Task details - Review the material line by line. Identify and copy every line that contains the string "expressed".
::::
# ZNF471 (zinc finger protein 471)

Organism: Homo sapiens
Source: ChEA3 tissue library, breast
Content: genes co-expressed with the factor in samples of this tissue

Co-expressed genes (300):
FAM228B, MTRFR, FBXO15, ADAM32, EPPIN, INTU, PGM5P2, SLFN12L, CCDC144A, TMEM212, ASTN2, CYP3A5, FGF13, CFAP69, MIPOL1, ZSCAN30, CCDC90B, FCRL5, KIAA1328, EFCAB3, RP11-536C10.3, KPNA5, MAB21L3, NOPCHAP1, CCDC169,
RPAP2, STK33, HTN1, MYLK3, SULT1B1, FAM241A, CCDC122, TCAF2, WDPCP, PCDHA4, ASB3, ANKRD36BP2, ATP9B, ATP10B, FRK, ZNF670-ZNF695, ERVW-1, CAPS2, GLIPR1L2, KLRD1, ORC4, FSIP2, ODF2L, LCLAT1, AP002962.1,
TMEM182, RP11-749H20.3, TBC1D32, CYP46A1, CYB5R4, TOGARAM2, SPINK9, BLOC1S6, TPH2, UNC80, AL023806.1, GADL1, RP11-153M7.3, PARP15, ALG11, CDKL5, ZNF519, CCDC30, HTN3, CCDC125, TMEM45A, SPTLC3, ABCC9, AC008072.1, EYS,
SLC38A6, TFPI, IGFL4, ADAMTSL3, ZC3H11D, KCNV1, TMC2, RP11-526A4.1, WTIP, C4orf36, LDHAL6CP, EFCAB6, GSG1, RP11-484L7.2, AKR1B15, TTC34, TEX35, CLN5, SHISA9, ZNF493, STK3, MCF2L2, RP11-455G16.1, ATXN3, GALR1,
USP33, ACOT11, TPRXL, ANKRD20A19P, PLEKHA5, RP11-47I22.4, RDH16, INO80C, AC073333.1, RASEF, APOL4, HLA-DQA1, OPHN1, LINC00680, XRCC2, RP11-74M13.4, BCO2, GYG2P1, TCTN1, SCART1, ROCK1P1, PGBD2, CYB5R5, CTD-2311M21.2, NEDD4,
CECR7, EPB41L4A, CRYBB2P1, ARHGAP15, GNRHR2, CDC27P1, TIGD1, DYNAP, SPP2, B4GALNT2, C4BPB, PPP5D1P, REXO1L1P, MOSPD2, IQCF3, ACSM2A, KIR3DX1, GRAMD4P3, RP5-1000K24.2, AC009060.1, ZNF445, MORC4, CACNB4, ZKSCAN3, ZNF562,
ZNF280D, ZNF37A, HHLA1, PCSK5, CT476828.20, L2HGDH, CSPG4P12, PATE4, AC007326.1, XKR9, HERC2P8, DPY19L2P2, DNAH6, CCDC171, HERC2P5, ADCY2, ABCA9, AF111168.1, SCD5, CIBAR2, LINC02898, CCDC144BP, PEAK1, PPIP5K2, UGGT2,
DELEC1, MRPS5, ZNF429, ANKRD20A3P, RP11-169L17.3, ZNF480, REL, PACRGL, OLA1P3, POTEC, CMSS1, RP11-10O17.1, SLC4A5, EFCAB12, POLR1HASP, SHPRH, ZNF506, LECT2, WFDC11, AC109486.1, AC004813.1, CDC27P3, UGT2A1, MYOM3, FGGY,
LRTM3, COL28A1, TBC1D8B, AL136097.1, RP11-574M7.1, SLC9A4, CCT6B, TMEM236, SZT2, C1QTNF9, UGT8, FYB2, FOXD4L5, TEX9, RP11-308D16.2, SERTAD4BP, MTO1, FAM47E, KLHL33, NPAP1, AC009299.4, EFHC1, CFAP92, CSTPP1, AC008565.1,
HERC2P4, CTCFL, ACBD7, FBXL2, HTRA4, ARHGAP22, AC079753.4, ASPA, PUS7L, CASP10, FAM169BP, SULT1C5P, CYSLTR1, KATNAL2, AC017081.1, AC017081.3, RP1-274L7.4, CSMD1, ZNF667, ZNF37BP, CA5A, NAV3, UTS2B, CDH8, RGR,
RP11-111M22.2, RP11-726G1.1, SCRN3, SRD5A1, GSTO2, ARHGAP28, ZNF440, REDIC1, AL354822.1, OR7E94P, RILPL2, ZNF829, RPS6KA5, DNAAF4, ALPK1, ALG9, SPATA6L, KIAA2012, PATE2, UNC13C, AL023875.1, POU6F2, ABHD12B, TRMT9B, CORIN,
HELB, ACSM2B, ZNF383, ZNF780A, RP11-453N18.1, AC008810.1, AL135745.1, MED9, EPS15P1, ZNF154, FAM106A, ZNF793, HLA-L, NDP, DDHD1, ZNF225, CHST6, LRRK1, SHC4, KCNMB1, DCDC1, DNAH11, ACSF3, ARL10, CHRNA7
::::
Task answer -
Content: genes co-expressed with the factor in samples of this tissue
Co-expressed genes (300):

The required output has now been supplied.